Rose of God, damask force of Infinity, red icon of might,
Rose of Power with thy diamond halo piercing the night!
Ablaze in the will of the mortal, design the wonder of thy plan,
Image of Immortality, outbreak of the Godhead in man.

Rose of God, smitten purple with the incarnate divine Desire,
Rose of Life, crowded with petals, colour’s lyre!
Transform the body of the mortal like a sweet and magical rhyme;
Bridge our earthhood and heavenhood, make deathless the children of Time.

Rose of God like a blush of rapture on Eternity’s face,
Rose of Love, ruby depth of all being, fire-passion of Grace!
Arise from the heart of the yearning that sobs in Nature’s abyss:
Make earth the home of the Wonderful and life Beatitude’s kiss.”
(CWSA, Vol. 2, p. 564)

GLORIOUS DESTINY OF MAN AND EARTH IN SAVITRI

From the ‘Rose of God’ we can turn only to the crowning achievement of Sri Aurobindo’s Muse – the marvellous, monumental, mystical epic, Savitri, where we get surge after gleaming surge of Sri Aurobindo’s vision of the glorious destiny of man and earth.

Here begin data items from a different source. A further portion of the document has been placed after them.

94. CDP-Diacylglycerol pyrophostatase (n-C14:1) (CDAPPA141), EC 3.6.1.26
   CDP-1,2-ditetradec-7-enoylglycerol + H2O => CMP + 2 H+ + 1,2-ditetradec-7-enoyl-sn-glycerol 3-phosphate  (cytoplasm)
   Genes: HELPY_RS02370
   MetaNetX MNXR68490

95. Phosphatidylglycerol synthase (n-C14:1) (PGSA141), EC 2.7.8.5
   CDP-1,2-ditetradec-7-enoylglycerol + Glycerol 3-phosphate => CMP + H+ + Phosphatidylglycerophosphate (ditetradec-7-enoyl, n-C14:1)  (cytoplasm)
   Genes: WP_012777838.1 or HELPY_RS02165
   MetaNetX MNXR69694

96. phosphatidylglycerol phosphate phosphatase (n-C14:1) (PGPP141), EC 3.1.3.27
   H2O + Phosphatidylglycerophosphate (ditetradec-7-enoyl, n-C14:1) => Phosphatidylglycerol (ditetradec-7-enoyl, n-C14:1) + phosphate  (cytoplasm)
   Genes: HELPY_RS03055 or WP_000357350.1
   MetaNetX MNXR94244

97. Phosphatidylserine syntase (n-C14:1) (PSSA141), EC 2.7.8.8
   CDP-1,2-ditetradec-7-enoylglycerol + L-serine => CMP + H+ + phosphatidylserine (ditetradec-7-enoyl, n-C14:1)  (cytoplasm)
   Genes: HELPY_RS01885 or WP_001122183.1
   MetaNetX MNXR69814

98. Phosphatidylserine decarboxylase (n-C14:1) (PSD141), EC 4.1.1.65
   H+ + phosphatidylserine (ditetradec-7-enoyl, n-C14:1) => CO2 + phosphatidylethanolamine (ditetradec-7-enoyl, n-C14:1)  (cytoplasm)
   Genes: WP_000226227.1
   MetaNetX MNXR94266

99. diacylglycerol kinase (n-C16:0) (DAGK160), EC 2.7.1.107
   1,2-Diacyl-sn-glycerol (dihexadecanoyl, n-C16:0) + ATP => ADP + H+ + 1,2-dihexadecanoyl-sn-glycerol 3-phosphate  (cytoplasm)
   Genes: HELPY_RS03240 or WP_001279173.1
   MetaNetX MNXR82117

100. diacylglycerol kinase (n-C16:1) (DAGK161), EC 2.7.1.107
   1,2-Diacyl-sn-glycerol (dihexadec-9-enoyl, n-C16:1) + ATP => ADP + H+ + 1,2-dihexadec-9-enoyl-sn-glycerol 3-phosphate  (cytoplasm)
   Genes: HELPY_RS03240 or WP_001279173.1
   MetaNetX MNXR94182

101. CDP-diacylglycerol synthetase (n-C16:1) (DASYN161), EC 2.7.7.41
   CTP + H+ + 1,2-dihexadec-9-enoyl-sn-glycerol 3-phosphate => CDP-1,2-dihexadec-9-enoylglycerol + Diphosphate  (cytoplasm)
   Genes: WP_000656897.1 or HELPY_RS01080
   MetaNetX MNXR68652

102. CDP-Diacylglycerol pyrophostatase (n-C16:1) (CDAPPA161), EC 3.6.1.26
   CDP-1,2-dihexadec-9-enoylglycerol + H2O => CMP + 2 H+ + 1,2-dihexadec-9-enoyl-sn-glycerol 3-phosphate  (cytoplasm)
   Genes: HELPY_RS02370
   MetaNetX MNXR68493

103. Phosphatidylglycerol synthase (n-C16:1) (PGSA161), EC 2.7.8.5
   CDP-1,2-dihexadec-9-enoylglycerol + Glycerol 3-phosphate => CMP + H+ + Phosphatidylglycerophosphate (dihexadec-9-enoyl, n-C16:1)  (cytoplasm)
   Genes: HELPY_RS02165 or WP_012777838.1
   MetaNetX MNXR69697

104. phosphatidylglycerol phosphate phosphatase (n-C16:1) (PGPP161), EC 3.1.3.27
   H2O + Phosphatidylglycerophosphate (dihexadec-9-enoyl, n-C16:1) => Phosphatidylglycerol (dihexadec-9-enoyl, n-C16:1) + phosphate  (cytoplasm)
   Genes: HELPY_RS03055 or WP_000357350.1
   MetaNetX MNXR69685

105. Phosphatidylserine syntase (n-C16:1) (PSSA161), EC 2.7.8.8
   CDP-1,2-dihexadec-9-enoylglycerol + L-serine => CMP + H+ + phosphatidylserine (dihexadec-9-enoyl, n-C16:1)  (cytoplasm)
   Genes: HELPY_RS01885 or WP_001122183.1
   MetaNetX MNXR69816

106. Phosphatidylserine decarboxylase (n-C16:1) (PSD161), EC 4.1.1.65
   H+ + phosphatidylserine (dihexadec-9-enoyl, n-C16:1) => CO2 + phosphatidylethanolamine (dihexadec-9enoyl, n-C16:1)  (cytoplasm)
   Genes: WP_000226227.1
   MetaNetX MNXR84036

107. diacylglycerol kinase (n-C18:0) (DAGK180), EC 2.7.1.107
   1,2-Diacyl-sn-glycerol (dioctadecanoyl, n-C18:0) + ATP => ADP + H+ + 1,2-dioctadecanoyl-sn-glycerol 3-phosphate  (cytoplasm)
   Genes: WP_001279173.1 or HELPY_RS03240
   MetaNetX MNXR94183

108. diacylglycerol kinase (n-C18:1) (DAGK181), EC 2.7.1.107
   1,2-Diacyl-sn-glycerol (dioctadec-11-enoyl, n-C18:1) + ATP => ADP + H+ + 1,2-dioctadec-11-enoyl-sn-glycerol 3-phosphate  (cytoplasm)
   Genes: HELPY_RS03240 or WP_001279173.1
   MetaNetX MNXR94184

109. CDP-diacylglycerol synthetase (n-C18:1) (DASYN181), EC 2.7.7.41
   CTP + H+ + 1,2-dioctadec-11-enoyl-sn-glycerol 3-phosphate => CDP-1,2-dioctadec-11-enoylglycerol + Diphosphate  (cytoplasm)
   Genes: WP_000656897.1 or HELPY_RS01080
   MetaNetX MNXR68654

110. CDP-Diacylglycerol pyrophostatase (n-C18:1) (CDAPPA181), EC 3.6.1.26
   CDP-1,2-dioctadec-11-enoylglycerol + H2O => CMP + 2 H+ + 1,2-dioctadec-11-enoyl-sn-glycerol 3-phosphate  (cytoplasm)
   Genes: HELPY_RS02370
   MetaNetX MNXR68495

111. Phosphatidylglycerol synthase (n-C18:1) (PGSA181), EC 2.7.8.5
   CDP-1,2-dioctadec-11-enoylglycerol + Glycerol 3-phosphate => CMP + H+ + Phosphatidylglycerophosphate (dioctadec-11-enoyl, n-C18:1)  (cytoplasm)
   Genes: WP_012777838.1 or HELPY_RS02165
   MetaNetX MNXR69699

112. phosphatidylglycerol phosphate phosphatase (n-C18:1) (PGPP181), EC 3.1.3.27
   H2O + Phosphatidylglycerophosphate (dioctadec-11-enoyl, n-C18:1) => Phosphatidylglycerol (dioctadec-11-enoyl, n-C18:1) + phosphate  (cytoplasm)
   Genes: HELPY_RS03055 or WP_000357350.1
   MetaNetX MNXR69687

113. Phosphatidylserine syntase (n-C18:1) (PSSA181), EC 2.7.8.8
   CDP-1,2-dioctadec-11-enoylglycerol + L-serine => CMP + H+ + phosphatidylserine (dioctadec-11-enoyl, n-C18:1)  (cytoplasm)
   Genes: WP_001122183.1 or HELPY_RS01885
   MetaNetX MNXR69818

114. Phosphatidylserine decarboxylase (n-C18:1) (PSD181), EC 4.1.1.65
   H+ + phosphatidylserine (dioctadec-11-enoyl, n-C18:1) => CO2 + phosphatidylethanolamine (dioctadec-11-enoyl, n-C18:1)  (cytoplasm)
   Genes: WP_000226227.1
   MetaNetX MNXR69807

115. Ethanolamine-Phosphate Cytidylyltransferase (EPCTX), EC 2.7.7.14
   (2-Aminoethyl)phosphonate + CTP + H+ => CMP-2-aminoethylphosphonate + Diphosphate  (cytoplasm)
   Genes: HELPY_RS06395

116. glycerol-3-phosphate acyltransferase (C12:0) (G3PAT120), EC 2.3.1.15
   Dodecanoyl-ACP (n-C12:0ACP) + Glycerol 3-phosphate => 1-acyl-sn-glycerol 3-phosphate(2-) + acyl carrier protein  (cytoplasm)
   Genes: WP_001875945.1 or (HELPY_RS07205 and HELPY_RS01010)
   MetaNetX MNXR55513

117. 1-tetradecanoyl-sn-glycerol 3-phosphate O-acyltransferase (n-C12:0) (AGPAT120), EC 2.3.1.51
   1-acyl-sn-glycerol 3-phosphate(2-) + Dodecanoyl-ACP (n-C12:0ACP) => acyl carrier protein + 1,2-didodecanoyl-sn-glycerol 3-phosphate  (cytoplasm)
   Genes: HELPY_RS06450 or WP_000841617.1
   MetaNetX MNXR68311

118. glycerol-3-phosphate acyltransferase (C14:0) (G3PAT140), EC 2.3.1.15
   Glycerol 3-phosphate + Myristoyl-ACP (n-C14:0ACP) => 1-tetradecanoyl-sn-glycerol 3-phosphate + acyl carrier protein  (cytoplasm)
   Genes: WP_001875945.1 or (HELPY_RS07205 and HELPY_RS01010)
   MetaNetX MNXR69065

119. 1-tetradecanoyl-sn-glycerol 3-phosphate O-acyltransferase (n-C14:0) (AGPAT140), EC 2.3.1.51
   1-tetradecanoyl-sn-glycerol 3-phosphate + Myristoyl-ACP (n-C14:0ACP) => acyl carrier protein + 1,2-ditetradecanoyl-sn-glycerol 3-phosphate  (cytoplasm)
   Genes: WP_000841617.1 or HELPY_RS06450
   MetaNetX MNXR81582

There is nothing in the literature of the world to compare with this illuminating and inspiring expression of the all-embracing love that sees at once the present wretchedness of earth, her darkness and inertia and insensibility, and the inevitable culmination of her evolution in the perfect emergence out of herself of the triune Godhead, Sachchidananda. Man is seen at once in his present littleness, his ambitious ignorance and clinging discontent and in his eventual victory in the creative glory of the fife everlasting.

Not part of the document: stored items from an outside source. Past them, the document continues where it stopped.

- (6Z,9Z,12Z,15Z,18Z)-tetracosapentaenoyl-CoA + sn-glycerol-3-phosphate → pmet_HMR_0540 in the cytosol. (arm), encoded by GPAM or GPAT3 or GPAT4.
- 0.0030259 prot_Q9HCL2 [extracellular] + pmet_HMR_0540 [cytosol] → 1-acylglycerol-3P-6,9,12,15,18-tetraco [cytosol] + CoA [cytosol]. (No1), encoded by GPAM.
- 0.0030259 prot_Q53EU6 [extracellular] + pmet_HMR_0540 [cytosol] → 1-acylglycerol-3P-6,9,12,15,18-tetraco [cytosol] + CoA [cytosol]. (No2), encoded by GPAT3.
- 0.0030259 prot_Q86UL3 [extracellular] + pmet_HMR_0540 [cytosol] → 1-acylglycerol-3P-6,9,12,15,18-tetraco [cytosol] + CoA [cytosol]. (No3), encoded by GPAT4.
- (4Z,7Z,10Z,13Z,16Z)-docosapentaenoyl-CoA + sn-glycerol-3-phosphate → pmet_HMR_0541 in the cytosol. (arm), encoded by GPAM or GPAT3 or GPAT4.
- 0.0030259 prot_Q9HCL2 [extracellular] + pmet_HMR_0541 [cytosol] → 1-acylglycerol-3P-4,7,10,13,16-docosa [cytosol] + CoA [cytosol]. (No1), encoded by GPAM.
- 0.0030259 prot_Q53EU6 [extracellular] + pmet_HMR_0541 [cytosol] → 1-acylglycerol-3P-4,7,10,13,16-docosa [cytosol] + CoA [cytosol]. (No2), encoded by GPAT3.
- 0.0030259 prot_Q86UL3 [extracellular] + pmet_HMR_0541 [cytosol] → 1-acylglycerol-3P-4,7,10,13,16-docosa [cytosol] + CoA [cytosol]. (No3), encoded by GPAT4.
- (11Z,14Z)-eicosadienoyl-CoA + sn-glycerol-3-phosphate → pmet_HMR_0542 in the cytosol. (arm), encoded by GPAM or GPAT3 or GPAT4.
- 0.0030259 prot_Q9HCL2 [extracellular] + pmet_HMR_0542 [cytosol] → 1-acylglycerol-3P-11,14-eicosa [cytosol] + CoA [cytosol]. (No1), encoded by GPAM.
- 0.0030259 prot_Q53EU6 [extracellular] + pmet_HMR_0542 [cytosol] → 1-acylglycerol-3P-11,14-eicosa [cytosol] + CoA [cytosol]. (No2), encoded by GPAT3.
- 0.0030259 prot_Q86UL3 [extracellular] + pmet_HMR_0542 [cytosol] → 1-acylglycerol-3P-11,14-eicosa [cytosol] + CoA [cytosol]. (No3), encoded by GPAT4.
- (13Z,16Z)-docosadienoyl-CoA + sn-glycerol-3-phosphate → pmet_HMR_0543 in the cytosol. (arm), encoded by GPAM or GPAT3 or GPAT4.
- 0.0030259 prot_Q9HCL2 [extracellular] + pmet_HMR_0543 [cytosol] → 1-acylglycerol-3P-13,16-docosa [cytosol] + CoA [cytosol]. (No1), encoded by GPAM.
- 0.0030259 prot_Q53EU6 [extracellular] + pmet_HMR_0543 [cytosol] → 1-acylglycerol-3P-13,16-docosa [cytosol] + CoA [cytosol]. (No2), encoded by GPAT3.
- 0.0030259 prot_Q86UL3 [extracellular] + pmet_HMR_0543 [cytosol] → 1-acylglycerol-3P-13,16-docosa [cytosol] + CoA [cytosol]. (No3), encoded by GPAT4.
- 10,13,16-docosatrienoyl-CoA + sn-glycerol-3-phosphate → pmet_HMR_0544 in the cytosol. (arm), encoded by GPAM or GPAT3 or GPAT4.
- 0.0030259 prot_Q9HCL2 [extracellular] + pmet_HMR_0544 [cytosol] → 1-acylglycerol-3P-10,13,16-docosa [cytosol] + CoA [cytosol]. (No1), encoded by GPAM.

His days are tinged with the red hue of strife
And lust’s hot glare and passion’s crimson stain;
Battle and murder are his tribal game.
Time has he none to turn his eyes within
And look for his lost self and his dead soul.
(CWSA, Vol. 33-34, p. 165)

And yet in God’s own transfiguring hour, in the destined fullness of evolution,
Men shall be lit with the Eternal’s ray
And the glory of my sun-lift in their thoughts
And feel in their hearts the sweetness of my love
And in their acts my Power’s miraculous drive.

(ibid., p. 699)

*  *  *

A mightier race shall inhabit the mortal’s world.
On Nature’s luminous tops, on the Spirit’s ground.
The superman shall reign as king of life,
Make earth almost the mate and peer of heaven
And lead towards God and truth man’s ignorant heart
And lift towards godhead his mortality.

(p. 706)

*  *  *

A greater truth than earth’s shall roof-in earth
And shed its sunlight on the road of mind;
A power infallible shall lead the thought,
A seeing Puissance govern life and act,
In earthly hearts kindle the Immortal’s fire.
A soul shall wake in the Inconscient’s house;
The mind shall be God-vision’s tabernacle,
The body intuition’s instrument,
And life a channel for God’s visible power.
All earth shall be the Spirit’s manifest home,
Hidden no more by the body and the life,
Hidden no more by the mind’s ignorance;
An unerring Hand shall shape event and act.
The Spirit’s eyes shall look through Nature’s eyes,
The Spirit’s Force shall occupy Nature’s Force.
This world shall be God’s visible garden-house,
The earth shall be a field and camp of God.
Man shall forget consent to mortality
And his embodied frail impermanence.

(p. 707)

*  *  *

All things shall manifest the covert God,
All shall reveal the Spirit’s light and might
And move to its destiny of felicity.